「お仕事モノ」は美しい文学になり得るのだ

読了がコンテストの期間内にならなかったことをまずお詫びせねばなりません。
でも、読み始めた時から毎回、続きを楽しみにしていました。

イギリスの地で暮らした人々の息遣い、悲劇と喜劇とが交錯する様子を、英国情緒という言葉で片付けてしまうのは忍びないし、ミルドレッドに叱られそうです。
しかし、英国の文化を織り交ぜたこの作品に現れる彼らの暮らしには、やはりある種の気高さを感じずにはいられない。

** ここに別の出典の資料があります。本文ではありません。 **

Genes (1136): AARS1, AASS, AATF, ABCE1, ABCF1, ACACA, ACAT1, ACAT2, ACIN1, ACLY, ACO2, ACTB, ACTG1, ACTL6A, ACTN4, ACTR2, ACTR3, ADAR, ADNP, ADRM1, ADSL, AEBP1, AGTRAP, AHCTF1, AHCY, AK2, AKAP12, AKAP17A, AKAP8L, AKAP9, ALDH18A1, ALDOA, ALYREF, AMPD2, ANP32A, ANP32B, ANP32E, ANXA1, ANXA5, ANXA6, AP2A1, AP2A2, AP3B1, AP3D1, AP3S1, AP3S2, APEX1, API5, APRT, AQR, ARAP1, ARCN1, ARFGEF1, ARGLU1, ARHGEF2, ARID2, ARL6IP4, ARL6IP5, ARMCX2, ARPC1A, ARPC1B, ARPC2, ARPC3, ASPM, ATAD3A, ATAD3B, ATIC, ATM, ATP2A2, ATP5F1A, ATP5F1B, ATP5F1C, ATP5PD, ATP5PO, ATP6V1B2, ATP6V1H, ATRX, AURKAIP1, BAG2, BANF1, BAZ1B, BCAS2, BCLAF1, BDH2, BICRA, BLMH, BMS1, BOP1, BPTF, BRD7, BRD9, BRIX1, BTF3, BTF3L4, BUB3, BUD13, BUD31, BYSL, C11orf98, C1QBP, C1orf35, CAAP1, CACTIN, CACYBP, CAD, CALR, CAND1, CANX, CAP1, CAPNS1, CAPZA1, CAPZA2, CAPZB, CASC3, CBLL1, CBS, CBX3, CBX5, CCAR2, CCDC12, CCDC124, CCDC43, CCDC86, CCDC9, CCN1, CCNK, CCNL1, CCNL2, CCT2, CCT3, CCT4, CCT5, CCT6A, CCT7, CCT8, CD2AP, CD2BP2, CDC40, CDC5L, CDC73, CDK1, CDK12, CDK13, CEBPZ, CENPV, CFAP20, CFL1, CHCHD3, CHCHD6, CHD2, CHD4, CHD6, CHD7, CHERP, CHORDC1, CHTOP, CIRBP, CIRSR, CKB, CLASRP, CLDN6, CLIC1, CLIC4, CLK2, CLNS1A, CLTC, CNDP2, CNN3, COIL, COPA, COPB1, COPE, COPG1, COPG2, COPS3, COPS9, CORO1A, CORO1B, CORO1C, CPNE1, CPSF1, CPSF2, CPSF3, CPSF4, CPSF6, CPSF7, CPVL, CRNKL1, CSDE1, CSE1L, CSNK2A2, CSTB, CTCF, CTNND1, CTPS2, CTSC, CTSD, CTTN, CWC15, CWC22, CWC25, CWC27, CWF19L2, CXXC1, CYP2S1, DARS1, DBN1, DDB1, DDX1, DDX17, DDX18, DDX20, DDX21, DDX23, DDX24, DDX27, DDX39A, DDX3X, DDX41, DDX46, DDX47, DDX5, DDX50, DDX52, DDX54, DDX56, DEK, DES, DHCR7, DHX15, DHX30, DHX35, DHX40, DHX8, DHX9, DIMT1, DKC1, DLD, DLST, DNAJA1, DNAJA2, DNAJB6, DNMT3B, DNTTIP2, DPM1, DPP3, DPPA4, DPY30, DPYSL2, DSP, DYNC1H1, DYNC1LI1, EBNA1BP2, ECHS1, EDF1, EEF1B2, EEF1D, EEF1G, EEF2, EFTUD2, EHD1, EHD4, EHMT2, EIF1, EIF2AK2, EIF2B4, EIF2S1, EIF2S2, EIF3A, EIF3B, EIF3D, EIF3F, EIF3H, EIF3I, EIF3M, EIF4A1, EIF4A3, EIF4B, EIF4G1, EIF4G2, EIF4H, EIF5B, EIF6, ELAVL1, ELOB, ELOC, ELOF1, ELOVL1, ELOVL5, EMD, EMG1, ENAH, ENO1, ENY2, EPB41, EPPK1, EPRS1, ERH, ESRP1, ESS2, ETF1, EXOC1, EXOC4, EXOSC3, EZR, FABP5, FADS1, FADS2, FAR1, FARSA, FASN, FAU, FBL, FBLL1, FDPS, FHIP1A, FIP1L1, FLII, FLNA, FLOT1, FRG1, FSCN1, FTSJ3, FUBP3, FUS, FYTTD1, G3BP1, G3BP2, G6PD, GANAB, GAPDH, GAR1, GART, GATAD2A, GCN1, GDPGP1, GEMIN7, GLO1, GLRX3, GLYR1, GNL2, GNL3, GOLPH3, GPATCH1, GPATCH4, GPATCH8, GPKOW, GPX4, GRSF1, GSN, GSTP1, GTF2E2, GTF2I, GTPBP4, H1-0, H1-1, H1-10, H1-2, H1-3, H1-4, H1-5, H2BC14, H2BC26, H2BC5, H3-7, H3C1, H4C1, HAUS6, HCFC1, HEATR1, HELLS, HEXIM1, HIGD1A, HMBS, HMGA1, HMGA2, HMGCS1, HMGN1, HMGN2, HMGN4, HMGXB4, HNRNPA0, HNRNPA2B1, HNRNPA3, HNRNPAB, HNRNPC, HNRNPD, HNRNPDL, HNRNPF, HNRNPH1, HNRNPH2, HNRNPH3, HNRNPK, HNRNPL, HNRNPM, HNRNPR, HNRNPU, HNRNPUL1, HP1BP3, HSD17B12, HSD17B4, HSDL1, HSP90AA1, HSP90AB1, HSP90B1, HSPA1A, HSPA4, HSPA5, HSPA6, HSPA8, HSPA9, HSPB1, HSPD1, HSPE1, HTRA2, HUWE1, HYOU1, IARS1, IDH1, IGF2BP1, IGF2BP2, IGF2BP3, IK, ILF2, ILF3, IMMT, IMPDH2, INCENP, ING5, INIP, IPO4, IPO5, IPO7, IQGAP1, ISY1, ITPA, KARS1, KCMF1, KDM1A, KDM5A, KHDRBS1, KHSRP, KIF1B, KIF22, KLHDC4, KNOP1, KPNA2, KPNA3, KPNA4, KPNB1, KRT18, L1TD1, LAMA1, LAMB1, LAMC1, LARP1, LARP4, LARS1, LBR, LDHA, LDHB, LGALS1, LIN28A, LLPH, LMNA, LMNB1, LMNB2, LONP1, LRPPRC, LRRFIP2, LSM14B, LSM2, LSM3, LSM4, LSM5, LSM6, LSM7, LSM8, LTV1, LUC7L, LUC7L2, LUC7L3, LYAR, MACROH2A1, MAGED2, MAGOHB, MAK16, MAP7, MAP7D1, MAPKAP1, MAPRE1, MARCKSL1, MAT2A, MATR3, MBD3, MCM3, MCM4, MCM6, MCM7, MDC1, MDH2, MDN1, MED1, MED10, MED14, MED15, MED17, MED18, MED19, MED20, MED22, MED24, MED26, MED30, MED4, MED6, MED7, MEST, MFAP1, MFN1, MKI67, MLEC, MLF2, MLLT11, MMS19, MRPL1, MRPL13, MRPL14, MRPL40, MRPS31, MRPS35, MRPS5, MSH2, MSH6, MSN, MT-CO2, MTA1, MTCH2, MTHFD1, MTREX, MYBBP1A, MYEF2, MYH10, MYH14, MYH9, MYL4, MYL6, MYL6B, MYL9, MYO18A, MYO1B, MYO1C, MYO1D, MYO5A, MYO5B, MYO5C, MYO6, NACA, NAF1, NAMPT, NAP1L1, NAP1L4, NASP, NAT10, NCAPD2, NCAPG, NCAPH, NCBP1, NCBP2, NCBP3, NDFIP1, NDUFA10, NDUFA13, NEDD8, NES, NGDN, NHP2, NID1, NIFK, NKAPD1, NKTR, NME1, NOC2L, NOC3L, NOC4L, NOL3, NOLC1, NONO, NOP10, NOP14, NOP16, NOP2, NOP53, NOP56, NOP58, NPEPPS, NPM1, NPM3, NRDE2, NSD2, NSRP1, NSUN2, NUCKS1, NUCLEOLIN, NUDT21, NUMA1, NUP188, NUP205, NUP42, NUP88, NUP93, OGDH, OPA1, OTUB1, P4HA1, P4HB, PA2G4, PABPC4, PABPN1, PAF1, PAFAH1B2, PAICS, PARK7, PARN, PARP1, PAXBP1, PBRM1, PCBP1, PCBP2, PCK2, PCMT1, PCNA, PDCD11, PDCD6IP, PDIA3, PDIA4, PDIA6, PDS5A, PES1, PFKL, PFN1, PGAM1, PGAM5, PGD, PGK1, PHB1, PHB2, PHF10, PHF5A, PHF6, PHGDH, PHPT1, PHRF1, PIK3C2A, PIP4K2A, PLEC, PLEKHA5, PLK1, PLRG1, PMEL, PNISR, PNN, POLR1F, POLR2A, POLR2C, POLR2H, POLR2I, PPIA, PPIB, PPIE, PPIG, PPIH, PPIL1, PPIL4, PPP1R9A, PPP2R1A, PPWD1, PQBP1, PRC1, PRDX1, PRDX2, PRDX3, PRDX5, PRDX6, PRKDC, PRKRA, PRMT1, PRMT5, PRP4K, PRPF19, PRPF3, PRPF31, PRPF38A, PRPF38B, PRPF4, PRPF40A, PRPF6, PRPF8, PRRC2A, PRRC2C, PSAT1, PSIP1, PSMA1, PSMA2, PSMA4, PSMB7, PSMC1, PSMC2, PSMC3, PSMC4, PSMC6, PSMD1, PSMD11, PSMD12, PSMD13, PSMD2, PSMD3, PTBP1, PTBP2, PTBP3, PTDSS1, PTMA, PTMS, PTPMT1, PTPN23, PUF60, PUM1, PWP1, PYCR2, PYM1, QKI, RAB10, RAB1A, RAB21, RAB5A, RAB7A, RABL6, RACK1, RAD50, RAI14, RALY, RAMAC, RAN, RANBP1, RANBP2, RANGAP1, RARS1, RBBP4, RBBP6, RBBP7, RBM14, RBM17, RBM22, RBM25, RBM28, RBM3, RBM34, RBM39, RBM8A, RBMX, RBMX2, RBMXL1, RBP1, RBPMS, RCC2, REPIN1, REPS1, REXO4, RFC1, RFC4, RIF1, RIOK1, RIOX1, RNMT, RNPS1, RO60, RP9, RPA2, RPA3, RPAP1, RPF2, RPL10, RPL10A, RPL11, RPL12, RPL13, RPL13A, RPL14, RPL15, RPL17, RPL18, RPL18A, RPL19, RPL21, RPL22, RPL23, RPL23A, RPL24, RPL26, RPL26L1, RPL27, RPL27A, RPL28, RPL29, RPL3, RPL30, RPL31, RPL32, RPL34, RPL35, RPL35A, RPL36, RPL37, RPL37A, RPL38, RPL4, RPL5, RPL6, RPL7, RPL7A, RPL8, RPL9, RPLP1, RPLP2, RPN1, RPN2, RPS11, RPS12, RPS13, RPS14, RPS15, RPS15A, RPS16, RPS18, RPS19, RPS2, RPS20, RPS21, RPS23, RPS24, RPS25, RPS27L, RPS28, RPS29, RPS3, RPS3A, RPS4X, RPS5, RPS6, RPS7, RPS8, RPS9, RRBP1, RRP12, RRP1B, RRP9, RRS1, RSBN1L, RSL1D1, RSRC1, RSRC2, RTCB, RTRAF, RTTN, S100A11, S100A6, SAFB, SALL2, SAMM50, SAP18, SAP30BP, SART1, SART3, SCAF1, SDAD1, SDHA, SEC61B, SEC61G, SENP3, SEPHS1, SERBP1, SERPINH1, SF1, SF3A1, SF3A2, SF3A3, SF3B1, SF3B2, SF3B3, SF3B4, SF3B5, SF3B6, SFPQ, SFRP1, SFSWAP, SFXN1, SH3BGRL3, SLC16A1, SLC25A1, SLC25A10, SLC25A11, SLC25A13, SLC25A3, SLC25A5, SLC25A6, SLC2A1, SLC3A2, SLTM, SLU7, SMARCA4, SMARCA5, SMARCAD1, SMARCB1, SMARCC1, SMARCC2, SMARCD1, SMARCD2, SMARCE1, SMC1A, SMC4, SMNDC1, SMU1, SNIP1, SNRNP200, SNRNP27, SNRNP40, SNRNP70, SNRPA, SNRPA1, SNRPB2, SNRPC, SNRPD1, SNRPD2, SNRPD3, SNRPE, SNRPF, SNU13, SNW1, SON, SPAG7, SPECC1, SPEN, SPOUT1, SPTAN1, SPTBN1, SREK1, SREK1IP1, SRP14, SRP68, SRP72, SRP9, SRPK1, SRPK2, SRRM1, SRRM2, SRRT, SRSF1, SRSF10, SRSF11, SRSF2, SRSF3, SRSF4, SRSF5, SRSF6, SRSF7, SRSF8, SRSF9, SS18, SS18L1, SSB, SSR3, SSRP1, STAU1, STAU2, STIP1, STMN1, STMN2, STOML2, STRAP, STRBP, SUB1, SUGP2, SUGT1, SUMO1, SUPT16H, SURF4, SURF6, SYF2, SYNCRIP, TAF10, TAF12, TAF13, TAF15, TAF2, TAF3, TAF4, TAF5, TAF6, TAF7, TAF8, TAF9, TAF9B, TAGLN2, TARDBP, TBC1D10B, TBCA, TBL3, TCOF1, TCP1, TECR, TEX10, TFIP11, THOC1, THOC2, THOC3, THOC5, THOC6, THOC7, THRAP3, TIA1, TIMM50, TJP1, TKT, TLN1, TMA16, TMEM33, TMOD3, TMPO, TMSB10, TMSB4X, TNPO1, TNPO3, TOMM22, TOP1, TOP2A, TPD52L2, TPI1, TPM1, TPM4, TPR, TRA2A, TRA2B, TRAP1, TRIM28, TRIM71, TUBA1B, TUBA1C, TUBA4A, TUBB, TUBB2A, TUBB2B, TUBB3, TUBB6, TUBB8, TUBGCP2, TUFM, TXN, U2AF2, U2SURP, UACA, UBA1, UBE3C, UBL5, UBR4, UBR5, UCHL1, UNC45A, UPF1, UQCRC2, UQCRQ, UROD, USP14, USP42, USP5, USP7, UTS2, VARS1, VBP1, VCL, VCP, VDAC1, VDAC2, VGF, VIM, VIRMA, VPS18, VPS33B, VRK1, VRTN, VTA1, WBP11, WDR33, WDR43, WDR46, WDR5, WDR75, WDR77, WDR82, WDR83, WTAP, XAB2, XPO1, XRCC5, XRCC6, YARS1, YBX1, YBX3, YTHDC1, YTHDF2, YWHAB, YWHAE, YWHAG, YWHAH, YWHAQ, YWHAZ, ZC3H11A, ZC3H13, ZC3H14, ZC3H4, ZC3H6, ZC3HAV1, ZCCHC17, ZCCHC3, ZCCHC8, ZFC3H1, ZFR, ZMAT2, ZNF207, ZNF22, ZNF326, ZNF483, ZNF512, ZNF771, ZNRD2, ZSCAN10, ZW10
Column: 41467_2017_1744_MOESM5_ESM.xlsx-PG_Post_Perseus-Unnamed_28
Caption: experiments (Supplementary Fig. 14a) followed by a single shot label-free proteomic approach (Supplementary Table **2**)  Supplementary Data 2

もちろん、その良いところも悪いところも、この物語の中では語られています。
そうした国の歴史とそこに暮らす人々の歴史が文字通り積み重なって雁字搦めで動けなくなる。
そんなしがらみを捨ててしまえば早いのかもしれないけど、しがらみというのは歴史であり、その人の人生そのものでもあるわけで、そう簡単にもいかず、「じゃあ、どうするの?」ということを考え、なんとか方法を模索していく様は、まさにお仕事モノでもあります。お仕事モノを思い切り踏み込むと、こうなるのかと脱帽しました。


お仕事モノの定義を広げ、人と国と文化の中で、それらを受け入れて前へと進む圧倒的な人間賛歌。

壮大ではないけれど重厚な、それでいてさりげなくて親しみやすい、人と歴史の物語。



ぜひぜひ読んで欲しい一作です。